К этой минуте у слушателей уже давно было ощущение, у кого смутное, у кого отчетливое, что рассказ этот они то ли слыхали, то ли даже видели в печати, но рассказчик с такою страстью заново переживал происшедшее, пылал такой невыдуманной местью, что невозможно было слушать его, не веря.
— Грибоедов был чрезвычайно изумлен, но все понял и, надобно признать, встретил меня, не дрогнув. Я изъяснил, что пришел за моим выстрелом. Мы стали по концам комнаты, и я начал медленно наводить свой пистолет, желая этим помучить и подразнить его, так что он наконец пришел в сильное волнение и просил скорее покончить. Тогда я вдруг понизил ствол, раздался выстрел, Грибоедов вскрикнул, и, когда дым рассеялся, я увидел, что попал, куда хотел. Я не желал лишать его жизни, но раздробил ему палец на правой руке: я знал, что он страстно любит играть на фортепиано и лишение этого будет для него ужасно. «Вот вам на память!» — вскрикнул я, отмыкая дверь и выходя из дому. На выстрел и крик сбежались жена и люди, но я свободно вышел, пользуясь общим смущением, а также блестевшим за поясом кинжалом и пистолетами.
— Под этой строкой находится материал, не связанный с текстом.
1571. Glycocholic acid 3-sulfate ABC bile acid transporter
   ATP [cytoplasm] + Glycocholic acid 3-sulfate [cytoplasm] + H2O [cytoplasm] + 0.740807 prot_Q9JL42 [cytoplasm] -> ADP [cytoplasm] + Glycocholic acid 3-sulfate [extracellular] + H+ [cytoplasm] + Orthophosphate [cytoplasm]
   Genes: Abcc2

1572. Glycocholic acid 3-sulfate ABC bile acid transporter
   ATP [cytoplasm] + Glycocholic acid 3-sulfate [cytoplasm] + H2O [cytoplasm] + 1.2082 prot_A0A0N4SWA2 [cytoplasm] -> ADP [cytoplasm] + Glycocholic acid 3-sulfate [extracellular] + H+ [cytoplasm] + Orthophosphate [cytoplasm]
   Genes: Abcg2

1573. Glycocholic acid 3-sulfate transport via bicarbonate countertransport (reversible)
   Glycocholic acid 3-sulfate [cytoplasm] + Bicarbonate [extracellular] + 3.6889 prot_A0A0N4SUN2 [cytoplasm] -> Glycocholic acid 3-sulfate [extracellular] + Bicarbonate [cytoplasm]
   Genes: Slco1b2

1574. Glycochenodeoxycholic acid 3-sulfate via bicarbonate countertransport
   Glycochenodeoxycholic acid 3-sulfate [extracellular] + Bicarbonate [cytoplasm] + 3.6889 prot_A0A0N4SUN2 [cytoplasm] -> Glycochenodeoxycholic acid 3-sulfate [cytoplasm] + Bicarbonate [extracellular]
   Genes: Slco1b2

1575. Glycochenodeoxycholic acid 3-sulfate ABC bile acid transporter
   ATP [cytoplasm] + Glycochenodeoxycholic acid 3-sulfate [cytoplasm] + H2O [cytoplasm] + 1.39839 prot_Q9CVX4 [cytoplasm] -> ADP [cytoplasm] + Glycochenodeoxycholic acid 3-sulfate [extracellular] + H+ [cytoplasm] + Orthophosphate [cytoplasm]
   Genes: Abcc3

1576. Glycochenodeoxycholic acid 3-sulfate via bicarbonate countertransport
   Glycochenodeoxycholic acid 3-sulfate [extracellular] + Bicarbonate [cytoplasm] + 0.0292857 prot_Q8BZU3 [cytoplasm] -> Glycochenodeoxycholic acid 3-sulfate [cytoplasm] + Bicarbonate [extracellular]
   Genes: Slco2b1

1577. Glycochenodeoxycholic acid 3-sulfate ABC bile acid transporter
   ATP [cytoplasm] + Glycochenodeoxycholic acid 3-sulfate [cytoplasm] + H2O [cytoplasm] + 89.8106 prot_E9Q236 [cytoplasm] -> ADP [cytoplasm] + Glycochenodeoxycholic acid 3-sulfate [extracellular] + H+ [cytoplasm] + Orthophosphate [cytoplasm]
   Genes: Abcc4

1578. Glycochenodeoxycholic acid 3-sulfate ABC bile acid transporter
   ATP [cytoplasm] + Glycochenodeoxycholic acid 3-sulfate [cytoplasm] + H2O [cytoplasm] + 0.8494 prot_Q9JL42 [cytoplasm] -> ADP [cytoplasm] + Glycochenodeoxycholic acid 3-sulfate [extracellular] + H+ [cytoplasm] + Orthophosphate [cytoplasm]
   Genes: Abcc2

1579. Glycochenodeoxycholic acid 3-sulfate ABC bile acid transporter
   ATP [cytoplasm] + Glycochenodeoxycholic acid 3-sulfate [cytoplasm] + H2O [cytoplasm] + 1.23826 prot_A0A0N4SWA2 [cytoplasm] -> ADP [cytoplasm] + Glycochenodeoxycholic acid 3-sulfate [extracellular] + H+ [cytoplasm] + Orthophosphate [cytoplasm]
   Genes: Abcg2

1580. Glycochenodeoxycholic acid 3-sulfate via bicarbonate countertransport (reversible)
   Glycochenodeoxycholic acid 3-sulfate [cytoplasm] + Bicarbonate [extracellular] + 3.6889 prot_A0A0N4SUN2 [cytoplasm] -> Glycochenodeoxycholic acid 3-sulfate [extracellular] + Bicarbonate [cytoplasm]
   Genes: Slco1b2

1581. Glycodeoxycholic acid 3-sulfate via bicarbonate countertransport
   Glycodeoxycholic acid 3-sulfate [extracellular] + Bicarbonate [cytoplasm] + 3.6889 prot_A0A0N4SUN2 [cytoplasm] -> Glycodeoxycholic acid 3-sulfate [cytoplasm] + Bicarbonate [extracellular]
   Genes: Slco1b2

1582. Glycodeoxycholic acid 3-sulfate ABC bile acid transporter
   ATP [cytoplasm] + Glycodeoxycholic acid 3-sulfate [cytoplasm] + H2O [cytoplasm] + 1.11787 prot_Q9CVX4 [cytoplasm] -> ADP [cytoplasm] + Glycodeoxycholic acid 3-sulfate [extracellular] + H+ [cytoplasm] + Orthophosphate [cytoplasm]
   Genes: Abcc3

1583. Glycodeoxycholic acid 3-sulfate via bicarbonate countertransport
   Glycodeoxycholic acid 3-sulfate [extracellular] + Bicarbonate [cytoplasm] + 0.0292857 prot_Q8BZU3 [cytoplasm] -> Glycodeoxycholic acid 3-sulfate [cytoplasm] + Bicarbonate [extracellular]
   Genes: Slco2b1

1584. Glycodeoxycholic acid 3-sulfate ABC bile acid transporter
   ATP [cytoplasm] + Glycodeoxycholic acid 3-sulfate [cytoplasm] + H2O [cytoplasm] + 33.6105 prot_E9Q236 [cytoplasm] -> ADP [cytoplasm] + Glycodeoxycholic acid 3-sulfate [extracellular] + H+ [cytoplasm] + Orthophosphate [cytoplasm]
   Genes: Abcc4

1585. Glycodeoxycholic acid 3-sulfate ABC bile acid transporter
   ATP [cytoplasm] + Glycodeoxycholic acid 3-sulfate [cytoplasm] + H2O [cytoplasm] + 0.825572 prot_Q9JL42 [cytoplasm] -> ADP [cytoplasm] + Glycodeoxycholic acid 3-sulfate [extracellular] + H+ [cytoplasm] + Orthophosphate [cytoplasm]
   Genes: Abcc2

1586. Glycodeoxycholic acid 3-sulfate ABC bile acid transporter
   ATP [cytoplasm] + Glycodeoxycholic acid 3-sulfate [cytoplasm] + H2O [cytoplasm] + 1.26061 prot_A0A0N4SWA2 [cytoplasm] -> ADP [cytoplasm] + Glycodeoxycholic acid 3-sulfate [extracellular] + H+ [cytoplasm] + Orthophosphate [cytoplasm]
   Genes: Abcg2

1587. Glycodeoxycholic acid 3-sulfate via bicarbonate countertransport (reversible)
   Glycodeoxycholic acid 3-sulfate [cytoplasm] + Bicarbonate [extracellular] + 3.6889 prot_A0A0N4SUN2 [cytoplasm] -> Glycodeoxycholic acid 3-sulfate [extracellular] + Bicarbonate [cytoplasm]
   Genes: Slco1b2

1588. Glycoursodeoxycholic acid 3-sulfate via bicarbonate countertransport
   Glycoursodeoxycholic acid 3-sulfate [extracellular] + Bicarbonate [cytoplasm] + 3.6889 prot_A0A0N4SUN2 [cytoplasm] -> Glycoursodeoxycholic acid 3-sulfate [cytoplasm] + Bicarbonate [extracellular]
   Genes: Slco1b2

1589. Glycoursodeoxycholic acid 3-sulfate ABC bile acid transporter
   ATP [cytoplasm] + Glycoursodeoxycholic acid 3-sulfate [cytoplasm] + H2O [cytoplasm] + 1.39839 prot_Q9CVX4 [cytoplasm] -> ADP [cytoplasm] + Glycoursodeoxycholic acid 3-sulfate [extracellular] + H+ [cytoplasm] + Orthophosphate [cytoplasm]
   Genes: Abcc3

1590. Glycoursodeoxycholic acid 3-sulfate via bicarbonate countertransport
   Glycoursodeoxycholic acid 3-sulfate [extracellular] + Bicarbonate [cytoplasm] + 0.0292857 prot_Q8BZU3 [cytoplasm] -> Glycoursodeoxycholic acid 3-sulfate [cytoplasm] + Bicarbonate [extracellular]
   Genes: Slco2b1

1591. Glycoursodeoxycholic acid 3-sulfate ABC bile acid transporter
   ATP [cytoplasm] + Glycoursodeoxycholic acid 3-sulfate [cytoplasm] + H2O [cytoplasm] + 89.8106 prot_E9Q236 [cytoplasm] -> ADP [cytoplasm] + Glycoursodeoxycholic acid 3-sulfate [extracellular] + H+ [cytoplasm] + Orthophosphate [cytoplasm]
   Genes: Abcc4

1592. Glycoursodeoxycholic acid 3-sulfate ABC bile acid transporter
   ATP [cytoplasm] + Glycoursodeoxycholic acid 3-sulfate [cytoplasm] + H2O [cytoplasm] + 0.8494 prot_Q9JL42 [cytoplasm] -> ADP [cytoplasm] + Glycoursodeoxycholic acid 3-sulfate [extracellular] + H+ [cytoplasm] + Orthophosphate [cytoplasm]
   Genes: Abcc2

1593. Glycoursodeoxycholic acid 3-sulfate ABC bile acid transporter
   ATP [cytoplasm] + Glycoursodeoxycholic acid 3-sulfate [cytoplasm] + H2O [cytoplasm] + 1.23826 prot_A0A0N4SWA2 [cytoplasm] -> ADP [cytoplasm] + Glycoursodeoxycholic acid 3-sulfate [extracellular] + H+ [cytoplasm] + Orthophosphate [cytoplasm]
   Genes: Abcg2

1594. Glycoursodeoxycholic acid 3-sulfate via bicarbonate countertransport (reversible)
   Glycoursodeoxycholic acid 3-sulfate [cytoplasm] + Bicarbonate [extracellular] + 3.6889 prot_A0A0N4SUN2 [cytoplasm] -> Glycoursodeoxycholic acid 3-sulfate [extracellular] + Bicarbonate [cytoplasm]
   Genes: Slco1b2

1595. Bicarbonate transport (Cl-/HCO3- exchange) (reversible)
   Chloride [extracellular] + Bicarbonate [cytoplasm] + 277.372 prot_A0A0R4J101 [cytoplasm] -> Chloride [cytoplasm] + Bicarbonate [extracellular]
   Genes: Slc4a2

1596. 7-Dehydrochenodeoxycholic acid transport via bicarbonate countertransport (reversible)
   7-Dehydrochenodeoxycholic acid; 7oxo-3alpha-hydroxy-5beta-cholan-24-oic acid [cytoplasm] + Bicarbonate [extracellular] + 25.3042 prot_Q8R000 [cytoplasm] -> 7-Dehydrochenodeoxycholic acid; 7oxo-3alpha-hydroxy-5beta-cholan-24-oic acid [extracellular] + Bicarbonate [cytoplasm]
   Genes: Slc51a

1597. Bicarbonate transport (Cl-/HCO3- exchange) (reversible)
   Chloride [extracellular] + Bicarbonate [cytoplasm] + 523.014 prot_A0A494BAI0 [cytoplasm] -> Chloride [cytoplasm] + Bicarbonate [extracellular]
   Genes: Slc4a9

1598. 7-Dehydrocholic acid transport via bicarbonate countertransport (reversible)
   7-Dehydrocholic acid; 7-Oxodeoxycholic acid; 7oxo-3alpha,12alpha-Dihydroxy-5beta-cholan-24-oic acid [cytoplasm] + Bicarbonate [extracellular] + 30.4622 prot_Q80WK2 [cytoplasm] -> 7-Dehydrocholic acid; 7-Oxodeoxycholic acid; 7oxo-3alpha,12alpha-Dihydroxy-5beta-cholan-24-oic acid [extracellular] + Bicarbonate [cytoplasm]
   Genes: Slc51b

1599. Bicarbonate transport (Cl-/HCO3- exchange) (reversible)
   Chloride [extracellular] + Bicarbonate [cytoplasm] + 2548.87 prot_Q3TA19 [cytoplasm] -> Chloride [cytoplasm] + Bicarbonate [extracellular]
   Genes: Slc4a1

Якубович вновь попробовал пошевелить пальцами, по прихоти или по велению судьбы искалеченными, как у Грибоедова.
— Сказывали, что по моей мете только и признали тело его, когда он был убит в Тегеране…
Конечно, то был Якубович, которого иные снисходительно полагали бретёром, остававшимся таковым же и в своем безудержном воображении, а некоторые, и в особенности, может быть, офицеры из Славян, — хвастуном: «Вы не знаете русского солдата, как знаю я!» — это он им-то, Славянам. Однако, мешая романтическую повесть Пушкина с действительно бывшей его дуэлью с Грибоедовым, он отнюдь не лгал; здесь он был по-своему искренен и правдив, вот в чем штука. И потому несомненнее и неизбежнее проглянуло то, чему трудно противостоять, — всеобщее свойство памяти смешивать… Нет, не то, что было, с тем, чего не было, — для этого в самом деле нужно родиться Якубовичем и заполучить от природы в дар его воображение, какового Горбачевский за собой уж никак не числил. Тут — другое: память смешивает то, что было и думалось прежде, с тем, что стало и подумалось после, и, право, уже затруднительно с четкостью отделить то, что черниговский подполковник и подпоручик 2-й легкой роты сказали друг другу 15 сентября 1825 года, от того, что через сорок с лишком лет все еще додумывает и договаривает одинокий петровский затворник.